W3C home > Mailing lists > Public > w3c-sgml-wg@w3.org > October 1996

Re: A17: keep or drop entities?

From: Tim Bray <tbray@textuality.com>
Date: Mon, 07 Oct 1996 10:47:03 +0000
Message-Id: <3.0b33.32.19961007104543.0074660c@pop.intergate.bc.ca>
To: James Clark <jjc@jclark.com>, W3C SGML Working Group <w3c-sgml-wg@w3.org>
At 03:10 PM 07/10/96 +0000, James Clark wrote:
>I am only going to address entities in the document instance in this note.
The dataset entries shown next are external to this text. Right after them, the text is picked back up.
Increased expression (1000):
P4HA2, CDPF1, UBQLN2, UBE2L6, CDK7, HSPB1, TIMP2, TM9SF2, ANO10, DUSP14, ABL1, CYTH1, LCN2, TNIP1, BAG3, TWF2, GNAI1, FBXO7, H2BC21, ADI1, KIT, SHB, FOXO4, CGRRF1, BNIP3L,
DNM1L, SRC, LOC124907782, FRS2, FAM20B, GTPBP8, GARRE1, VAV3, TP53BP2, HSPA1A, RRS1, GOLT1B, RAB11FIP1, STIMATE, STK10, SARAF, ASB7, MYO10, ZNF394, USP7, DHRS7, PTK2, ZDHHC7, NCOA3, MFSD6,
PRKCD, FOXJ3, TM9SF3, TXNL4B, YPEL5, PKD2L2, CNOT8, NR3C1, HMGCR, P2RY10, SLC35F5, BCL2L11, TXNIP, CFLAR, MAP1LC3B, FBXO11, TAF13, H1-5, LGMN, ZNF675, PRKAG2, ZBTB7C, BLCAP, GPATCH8, SPTLC2,
ORC4, LRPAP1, RALB, MYO5A, FASTKD5, CIRSR, SYF2, DSTYK, ABHD4, CYTH3, H2BC12, CASS4, TERF2IP, PDLIM1, PAK4, BIRC2, HBP1, NCK1, CCNK, MKRN1, STYK1, TIMM22, CYSLTR1, GDPD5, H2BC14,
TMEM50A, E2F2, YY1, MEST, USP3, ZFHX3, PARP1, DYNLT3, GNB5, AKAP5, NSDHL, BCL7B, NRBP1, PRAF2, RTF2, MBTPS1, SACM1L, CCNF, ATG16L1, MTRF1L, MACO1, MCHR1, PTMS, EPN3, OR3A2,
CTCF, ZNF250, ATP2C1, ZNF362, SPOCK3, RERE, EFCAB14, EED, H1-4, DMTF1, ETV3, NPDC1, WDR82, TAPT1, OSER1, CCNA1, HACD3, FCHO1, TPD52L2, VHL, MYEF2, P4HA1, SCAI, COQ8A, SYNGR3,
PDE12, NIPAL3, PTPN21, PYGO1, WASF3, NDEL1, LITAF, PRCP, CCNG1, MAGIX, GABRA3, INSL5, IST1, CD48, UQCRC2, LAP3, VPS37C, DDHD2, YTHDF1, ATP1B1, ZNF749, NCK2, ADAMTS8, RNF114, SPAG7,
TMEM109, TWSG1, GLRA1, TRAPPC6A, HIC1, TAS2R7, RALGDS, KLRB1, FBXO22, VAMP3, CYB5R3, LBR, POU6F2, BTBD7, IL2, HAPSTR1, FOXB1, TENT4A, CARMIL1, HOXA2, HCRTR1, LSM14B, LINS1, P2RX2, SNW1,
TBC1D15, FLT4, SLC35A1, B3GALT5, SNIP1, HOXA10, BCO1, ZNF254, EVL, SPACA1, NDUFAF7, TAF7L, ATP6V0C, MAPKAPK2, ABI1, PLEKHM2, TAF1, TMCO1, HDAC2, RBM22, PACS1, GTF2I, NDUFAF5, SPI1, NHERF2,
PPP2R5A, PLA2G15, INPP4B, ERP44, PSMD9, ZFP69B, KHDRBS2, RAB3B, EXO5, GRN, CFAP43, B3GALT2, HMGCS1, FABP2, VN1R1, RNF11, ARRB2, SRP14, ZNF16, DIPK1A, CD22, PPM1A, RNASE7, ACOXL, FRMPD4,
IGF2R, METTL16, SMG1, PURG, RAP1A, IL21R, HOXB3, PPP4R3B, POU1F1, HLA-DRA, SCARB1, TGFB1, CCDC121, FOXE3, SKP1, TEF, GSC2, MMAB, ANKS1B, ZXDB, CFAP68, HMHB1, TESK1, BEST2, RNF187,
TRIM11, AP4E1, ZNF585B, CCDC69, CDC40, SETD2, ZMYM5, CLPX, MLNR, RASAL2, FOXD3, SMNDC1, BBX, TRPC3, MTCH1, FBXL2, MOAP1, SLC2A6, GNGT1, PPP1R13B, FNBP1, IL10RB, THSD4, KLF3, EPB41L4A,
GADD45G, HSD17B11, USP53, FOXD2, SERINC1, TRIB2, CEMP1, H1-3, SYN3, FADS2, PRKRIP1, MALT1, PLA2G2F, KCNA4, ASIC2, RFX3, OPN1SW, ZNF780B, IQSEC1, CHERP, NDRG3, PBOV1, OSGIN1, ZNF493, FEZF2,
PDE6C, NOX3, DDI2, TLR3, NCOA2, ARF1, NPVF, IL3, RCE1, SLC11A2, SRD5A3, H2AC19, PRDX5, ITM2C, UBE2L3, ZNF214, CTSL, GID8, IFNA6, BAD, TMLHE, NRXN3, HUNK, DGKB, OSBPL2,
SLC35A3, FOXL1, NTN1, ARID4B, TEX12, SEMA3D, ZNF613, RFNG, HSPD1, NR2C2, PDE5A, AMELX, PSG2, ELF4, PI3, BANP, TAPBP, CEP97, JUP, ZNF345, PNRC1, SPICE1, PAPOLB, VGLL4, TLL1,
AKIRIN1, RAB27B, IMPG1, CTSD, THNSL1, MTSS2, HSBP1, ILRUN, DNM2, TIGD6, DGKE, OR2J3, FGF8, MYLK, PLEKHF2, MSRA, TMEM132A, RNF19A, SNX3, FBXW11, HSPA1B, JAG2, ZNF391, HSP90AB1, MBTD1,
CSF1R, LAPTM4A, GPR85, GPRC5B, FAM204A, PSG5, MKNK1, ZMYM6, TLX3, EXD3, TGFBR2, IGHMBP2, MAP4, CLDN5, C5AR2, ST8SIA2, GFI1B, CRYBA1, ARIH1, TNFAIP8L2-SCNM1, GPER1, TRAM2, PTPN1, CWH43, SERINC3,
GBX2, MYLIP, STIM1, CBLL1, SYTL2, ULK1, VPS39, COTL1, LHX6, RAD21L1, ATG14, RASSF8, LSP1, IL7R, ARMC9, FBRS, WT1, RAPGEF2, PTTG2, KITLG, CSN1S1, CYLD, SEC14L4, GLRA3, PDE6H,
KRTAP9-9, OXCT1, IQSEC2, FSTL4, PPP4R3A, LPIN1, GM2A, KNL1, SEMA6C, ZNF234, SYPL1, KCNB2, COQ8B, CABP2, ZBTB33, KIRREL1, SUV39H2, ANXA11, VPS53, C6orf89, ZKSCAN8, LBX1, RAD21, GORASP2, TBX5,
RAG2, ATP6V1H, ANO2, ZNF207, MS4A12, TNFRSF4, TAS2R9, NRDE2, QSOX1, NUAK2, ATP6AP1, SENP7, LCOR, C2CD2, KLRC4, PRDM9, UBE2G1, TMEM127, MAPRE2, PTPRS, PKIG, HTR2B, WDR47, AP1G1, TAS2R10,
CCDC144A, MAPK1, CDC14A, POU4F3, GLUL, STAU1, NDUFA5, PDE11A, ARL6IP5, YME1L1, FGF12, IFT22, NTAN1, PAQR5, CENPO, MNS1, TBC1D22B, UVRAG, CAPN9, SPRYD7, QRICH1, VOPP1, ADRB1, GFOD1, MAP7,
ZNF37A, PHAF1, HCRT, SCN2B, CUX2, SNAP23, QSER1, ZSCAN2, CYP2A13, CUL2, PDCD4, CCT8, TRIM49B, ZNF674, NEU2, AHSA1, NPAS1, SOD1, AKAP8L, OGA, IKZF4, PDIA3, DLX6, DNAJC28, MTMR7,
XCR1, OSBPL9, MROH9, TMEM144, GRM7, BSG, CTNND1, TRPC5, NKX2-8, MYCL, RAB40A, IER5, KRTAP1-3, CACNA2D1, GHR, SGCB, SMARCD2, SOX18, ARFGEF1, STIP1, CRCT1, CDK17, SSTR3, CA4, FAM135A,
SLC25A3, ASCL1, PHC3, PPARGC1B, TCIRG1, NECTIN1, ARL6IP1, ZNF263, TMEM156, ATP2B3, ZNF471, KAT6A, ERV3-1-ZNF117, WBP11, PRP4K, SDCBP, BRSK2, COBLL1, KCNH6, H2BC15, DNMT3A, NUAK1, SHROOM2, RCAN3, SAP30L,
ADPRM, SOX1, DRD3, SLC15A3, SEMA3E, PLEKHO1, ZNF549, AP3M2, OR3A1, SOX17, S100A5, SOX14, AANAT, EMC3, RAVER2, ACSM1, CPLX2, VPS11, PTDSS2, MCF2L2, IL17F, MED25, RSRP1, PIGC, PDE7B,
ZNF157, DNAJA2, JPH2, LSR, SGCD, NFKBIL1, ALOXE3, F11R, PDE6A, COX4I1, IBSP, STX1A, IGF2BP2, PRKX, RPL3L, LPAR4, ACOT9, PPP1CB, GABPA, ZFX, RYBP, PRDM1, NLGN3, PTTG1IP, DNAJA1,
YARS2, ANP32D, RBMS2, PELP1, SIX2, PGM5, DOCK3, FTH1, KIF2A, IL18, CYTIP, AFDN, CPB1, NEUROG3, NPBWR2, VPS26C, PTPN6, CDK5R2, VEZT, MMP25, SLC25A30, LRRTM4, IKZF2, HOXD10, LAMP1,
IFT54, UBE2B, OR2J2, ZNF80, HES2, RARB, KTN1, SOX2, DOK2, GCM2, RPS6KA1, SRSF5, DAZAP2, MAPKBP1, CCDC88C, ADRA1B, SIX3, PI4K2A, OR2F2, STXBP6, COL2A1, ARHGEF3, PLEKHB2, CAMK2N1, ELK4,
TIAM1, CD6, CNTNAP3B, SPSB3, EPB41, CLPTM1, GNAO1, NDST1, ATXN2L, ADRA1A, TNFSF18, KAT6B, PEDS1, KIF24, IL10RA, TCF21, ZNF81, CREBBP, ATXN3L, SPO11, TFR2, PLAAT2, MOB4, RFPL1, KLK11,
NOTCH1, OR7C1, IFNA2, TRPM1, PRKN, B3GALT1, IL26, DDOST, TMOD3, PFKL, CCDC186, AHNAK, OR7A10, PRELID3A, TMED9, NUMA1, PEA15, PTPN14, RNASEL, RGS20, MED6, TACR1, RPE65, INHA, FLT3LG,
KRT9, PDIA5, CDKL5, ZNG1A, CRTAP, KCNK13, ITGA2B, GPR18, UCP1, BAHD1, CASP7, NFATC3, EDDM3B, EDDM3A, GPR25, SMAD6, GABRA5, NR2F1, CACYBP, ECE1, GLP2R, TUFT1, EMC10, ELOA2, SH2B3,
PLEKHH3, ZNF407, BAZ2A, CDK5RAP1, CD226, OR2B2, KLHL24, DOHH, AREL1, CBFA2T2, PHACTR2, ATP6AP2, SERGEF, FCMR, CLIC4, ZNF225, CNGA1, KMT2D, CD46, ZFP2, ZBTB7A, POU3F4, SCT, SNRK, CHRNB4,
IFRD1, KPNA5, CNKSR2, SCARF1, SLC6A3, GDI2, IL12B, ELAC1, GPATCH2L, ZNF667, TBX10, ZNF208, PPP1R3A, SYNPO, HSF1, CLSTN3, CDH6, POLR2J3, CSNK1G3, CDKN2D, ARF4, ITGB6, DOCK10, CAPN11, CYSLTR2,
MYH9, SMAD3, MEAK7, CAB39, VCPIP1, MYO1D, MRPL44, SPIN2A, CD59, BNIP2, IFNA5, AKAP6, AGBL3, HYAL4, IL5, STMN3, VIPAS39, RNF103-CHMP3, MSL3, TXNRD2, DCAF13, LPAR6, LYRM1, PIK3CG, GP5,
COMMD9, LINC02854, H2AC7, AMPD2, PYY, NTSR2, CRIP2, GIPR, PHLPP1, TMEM212, RIPK4, MGAM2, CACNB3, ZSCAN12, SMIM40, ZNF350, DSE, RIOK3, NPHP1, LGALS9C, H2AC25, VENTX, IFNA8, GRID1, TAF4,
PLCH1, GREB1, FZD1, PPIAL4H, KIAA0408, FUT9, COPS7B, PNPLA3, LPGAT1, TNP2, PARD6B, EFNA2, TTC3, NR2F2, CDK13, PPARD, FBXO34, FMR1, SLC2A11, THAP9, AHDC1, MC3R, MITF, ALOX12B, ZNF460,
TFAP2A, NSMAF, TXLNG, BCAP31, MMP2, SERPINH1, DERL1, IKZF5, PLA2R1, DHX8, ASB8, CD7, ABCC4, CDH8, KCNH1, GNAT1, PKN1, GEMIN8, BMP10, CHD6, ATP4B, H2BC17, RGS10, ZIC4, HOXA11,
ZNF768, ANKRD11, GP1BA, ARMCX4, GIT2, LMTK2, LGALS12, AMN, ELAPOR1, GPR173, MC5R, MARK4, ROS1, GRM8, GNAI3, BFSP1, RTF1, ASXL1, HPCAL4, AXIN1, MPZL1, ADGRD2, NEUROG2, HTR2A, ENC1,
LILRA3, PPM1B, TEX10, KRT6A, SEC14L1, PCBP2, GPR39, SCN7A, HDGFL3, MYH15, HSPA6, RTN4, CAMK1D, FBXO24, GNRHR, DYRK1A, PPARA, GCNT4, CAMK4, STX17, GTF2IRD2B, GPR50, PHF24, BNC1, GAN,
ZCCHC14, KANSL1L, ACVRL1, FSCN2, LIMS1, PDCD1, LPCAT4, IFNAR1, CYCS, TBPL1, CRTAM, WNT7B, TNF, ELMO2, GOLGA6B, KLHL36, MSH4, SLC28A2, PTPN2, FUT1, IDS, NTN3, SC5D, ZNF155, GPR162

I am in agreement with most of James' points.  The one where (at the
moment) I part company is best exemplified by a particular piece of text
that Michael and I are working with heavily these days - namely the outline
of the XML spec.  In the middle, one fines the following:

<BODY>
&Intro;
&Docs;
&Elements;
&Entities;
....

It's tough to imagine how we could do collaborative authoring in Vancouver
and Chicago without this kind of facility, which certainly doesn't require
the application of an OO database, etc.; and this is quite a non-trivial
task.  Or am I missing something?

BTW, James is totally right that supporting external text entities does
increase the plumbing complexity in the parser - the one time I did this it
seemed not to break the grad-could-do-it-in-a-week barrier, but it is
outside the scope of the 5-line perl hack job.  I'm not sure I believe that
"the parser has to call into the call back into the application to get the
contents of declared entities" - when I did it, all that was done down in
the lexer (yes, the lexer had to see the dsd) - which made available to the
parser (and app) a picture of the entity tree - if they wanted it.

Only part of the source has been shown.